I have come across this concept for the second time now. all of you are boggling. 1) Its always 50 50 and never a 1/3 to 2/3 because Monty is always going to reveal a goat door 2) When Monty gives the choice to switch its is a new option and its probability is independent of the previous choice.
You should have read at least basics of probability, before embarrassing yourself like this. Both doors cannot hold a car equally likely, since one door was picked randomly from player, who don't know where the car is, while the other door was carefully picked by the host, who knows where the car is. "New option" cannot be independent from previous choice since you have picked the door you are staying with in previous choice.
@@max5250 who said I am staying with the previous one. the 1/3 probability of the revealed door is distributed equally on the remaining ones making them 50 50 for my next choice which I can get using a coin flip.
@@muzammalbaig Not 50/50. There are two probabilities to consider before the host even opens a door. The host reveals the other goat when one is picked, and can reveal either goat when the car is picked.
@@muzammalbaig Who said you are staying with the previous door?! Have you even watched the video or read the problem?!!! You can either: - stay with the door you picked, which still holds a car with 33.3% chances - switch to the other door, which holds a car with the remaining 66.6% chances Revealed door holds a car with 0% chance, so even if you would want to split that probability between the other doors (which doesn’t work like that in probability calculation) you would split 0% which is still 0%. If you ask how can that door hold a car with 0% chances, well, host knows what is behind these two doors, so, for him, these two doors are holding a car with 66.6% and 0% chances, respectively. If that door had a car behind with 33.3% chance, host would reveal a car once in a while, but that never happens.

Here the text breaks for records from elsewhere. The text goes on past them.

One subsystem of KBase model GCF_000023205.1, a genome-scale metabolic model of Micrococcus luteus NCTC 2665: 3 reactions and 2 genes.
The model file names no subsystems; reactions are grouped by the subsystem or pathway that their identifiers have in BiGG, VMH, KEGG or MetaCyc.

- H2O [cytosol] => H2O [extracellular space]. H2Ot5, no gene assigned.
- L-Glutamate [extracellular space] + H+ [extracellular space] <=> L-Glutamate [cytosol] + H+ [cytosol]. GLUt2, encoded by MLUT_RS19755.
- L-Lysine [cytosol] + H+ [extracellular space] <=> L-Lysine [extracellular space] + H+ [cytosol]. L-lysine transport out via proton antiport reversible, encoded by MLUT_RS21835.

Genes: MLUT_RS19755, MLUT_RS21835

Subsystem: Transport, Vacuolar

>never a 1/3 to 2/3 because Monty is always going to reveal a goat door Counter-intuitively that is actually exactly why it's 2/3. It only happens because of the conditional reveal of a goat where the host has to actively avoid revealing a car, unlike a random pick. 2/3rds of the time the host has to actively avoid revealing the car and has to leave the car as the only remaining option to switch to.
I guess It depends on if the person sees the situation as a continuous situation. Once there's a revealed door, the problem starts again : there is a car behind A or B, there is no option C. So it would still just be 50/50. continuous situation wise it's switching doors.
"Once there's a revealed door, the problem starts again" No it doesn't. The contestant picked one of the three doors and the host will open a door that has a goat behind it. So if the probabilities of those two doors are 1/3 and 0 then the only other one must be 2/3.
@@courtofcryptids7626 Assume you stay with your first pick. If your first pick is Goat A, you get Goat A. If your first pick is Goat B, you get Goat B. If your first pick is the car, you get the car. You only win 1 out of 3 games if you stay with your first pick. Switching means the opposite. It's just basic math/logic kids understand. Sadly, it's far too hard for you.